这几个都是军家的家卫,从小一块长大,亲如兄弟般,与普通士兵截然不同。怎会听凤鸣一言就供出自己人,都挺起胸膛迎向凤鸣的目光。
“放石头的是我,提出这个想法的也是我。”军晓开腔。
凤鸣打量他一眼,微笑道:“是吗?”眸子深处闪过淡淡笑意,和军亭眼神轻轻一碰,随即转头宣布道:“有道是法不责众,可纵容又只能滋生腐败。我不愿惩罚所有人,也不能一个人都不惩罚。所以,我会在你们中选一个人出来,接受严厉的惩罚。
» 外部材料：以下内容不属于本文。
One subsystem of AGORA2 Rahnella aquatilis CIP 78 65 ATCC 33071, a genome-scale metabolic model of Rahnella aquatilis CIP 78 65 ATCC 33071, version 2.01: 7 reactions and 10 genes.

1. N-acetylglutamate synthase, EC 2.3.1.1
   Acetyl-CoA + L-glutamate → N-acetyl-L-glutamate(2-) + CoA + H+  (cytosol)
   Genes: RAHAQ2_RS04315

2. Acetylornithine deacetylase, reversible, EC 3.5.1.14, 3.5.1.16
   N(2)-acetyl-L-ornithine + H2O ⇌ Acetate + Ornithine  (cytosol)
   Genes: RAHAQ2_RS12015 or RAHAQ2_RS21280 or RAHAQ2_RS12040

3. ornithine carbamoyltransferase, EC 2.1.3.3
   Carbamoyl phosphate + Ornithine ⇌ L-citrulline + H+ + phosphate  (cytosol)
   Genes: RAHAQ2_RS19255 or RAHAQ2_RS19230

4. Ornithine Decarboxylase, EC 4.1.1.17
   H+ + Ornithine → CO2 + Putrescine  (cytosol)
   Genes: RAHAQ2_RS17605 or RAHAQ2_RS17910

5. Spermidine Synthase, EC 2.5.1.16
   S-Adenosylmethioninamine + Putrescine → 5-Methylthioadenosine + H+ + Spermidine  (cytosol)
   Genes: RAHAQ2_RS18195

6. N-acetyl-g-glutamyl-phosphate reductase, EC 1.2.1.38
   2-acetamido-5-oxopentanoate + NADP+ + phosphate ⇌ N-acetyl-L-gamma-glutamyl phosphate(3-) + H+ + NADPH  (cytosol)
   Genes: RAHAQ2_RS21275

7. L-Glutamate 5-Semialdehyde Dehydratase (Spontaneous)
   L-Glutamate 5-semialdehyde → 1-Pyrroline-5-carboxylate + H2O + H+  (cytosol)

Subsystem: Urea cycle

”
军晓道:“鸣王不用选,一切责任都由我担当。”
“军晓已经受伤,鸣王所说指使之人,是我。”另一名亲兵走上来。
“军程你下去,与你何干?”
那叫军程的青年也是二十上下,对军晓瞪大铜铃似的眼睛怒道:“你还逞什么能,鞭子挨得还不够吗?”
“是我。”
“错了,是我!”
几人纷纷向前,打算把事情揽上身。
军亭蹙眉道:“你们都下去,让鸣王评断!请问鸣王,你打算选择哪个人进行惩处?”她看向凤鸣。
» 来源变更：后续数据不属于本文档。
# Taurine and hypotaurine metabolism - Bacillus cabrialesii
KEGG pathway bcab00430
Organism: Bacillus cabrialesii (Prokaryotes > Bacteria > Bacilli > Bacillus)
Class: Metabolism > Metabolism of other amino acids

[Phosphate acetyltransferase-acetate kinase pathway, acetyl-CoA => acetate (module M00579, complete in this genome)]
1. Acetyl-CoA <=> Acetyl phosphate. Acetyl-CoA + Orthophosphate <=> CoA + Acetyl phosphate (R00230, EC 2.3.1.8). Catalysed by phosphate acetyltransferase: pta (EFK13_19390).
2. Acetyl phosphate <=> Acetate. ATP + Acetate <=> ADP + Acetyl phosphate (R00315, EC 2.7.2.1). Catalysed by acetate kinase: EFK13_14990.

[Further reactions]
- L-Cysteine => 3-Sulfino-L-alanine. L-Cysteine + Oxygen <=> 3-Sulfino-L-alanine (R00893, EC 1.13.11.20). Catalysed by cysteine dioxygenase: EFK13_15945.
- L-Glutamate => 2-Oxoglutarate. L-Glutamate + NAD+ + H2O <=> 2-Oxoglutarate + Ammonia + NADH + H+ (R00243, EC 1.4.1.2). Catalysed by glutamate dehydrogenase: gudB (EFK13_11655), rocG (EFK13_19445).
- Taurine => 5-L-Glutamyl-taurine. (5-L-Glutamyl)-peptide + Taurine <=> Peptide + 5-L-Glutamyl-taurine (R01687, EC 2.3.2.2). Catalysed by gamma-glutamyltranspeptidase / glutathione hydrolase: ggt (EFK13_10185), ggt (EFK13_18560).
- Taurine + Pyruvate <=> Sulfoacetaldehyde + L-Alanine (R05652, EC 2.6.1.77). Catalysed by taurine-pyruvate aminotransferase: EFK13_05275.
- L-Alanine <=> Pyruvate. L-Alanine + NAD+ + H2O <=> Pyruvate + Ammonia + NADH + H+ (R00396, EC 1.4.1.1). Catalysed by alanine dehydrogenase: ald (EFK13_16375).

[Modules complete in this genome]
- Phosphate acetyltransferase-acetate kinase pathway, acetyl-CoA => acetate (M00579)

“当然是用一个有趣的方法选择。”凤鸣轻描淡写道:“听说军家的家卫个个武艺高强,杀敌勇猛,比一般士兵强上十倍。我要你们从普通士兵中各自选择一个对手出来。”
“对手?要我们和普通士兵打斗?”亲兵不屑地问。
“错了。”凤鸣微笑:“是单对单的教导。”
“教导?”众人愕然。
军亭若有所思地打量凤鸣。
“我给你们十天时间,你们各人必须努力将一身本领教导给自己选择出来的那名普通士兵。这十天里,他就是你的徒弟。十天后,你们的徒弟将代表你们,也就是他们的师父,开始一对一的打斗。比赛采取循环淘汰制,赢的人的师父就是我要惩罚的对象。”凤鸣狡猾地笑笑:“你们感情这么好,一定不愿意自己的朋友受罚,所以想把罪责揽到自己身上,就好好教导自己的徒弟吧。”
说罢,走到早已安静下来的马匹旁,摸摸马背翻身上去,转头对军亭道:“十三军佐,十天后,你军中就会多出十名精兵来,岂不过瘾?其实锻炼士兵,重在策略,单凭鞭子是没有用的。明天开始我不会过来,我要留在宫殿里好好筹划十三军需要的军法军规。十天后,我会准时过来检查他们的教导成果,另外,让你看看我具体的计划。我回去了,不用送我,再见。”一夹马肚,循着原路回宫去。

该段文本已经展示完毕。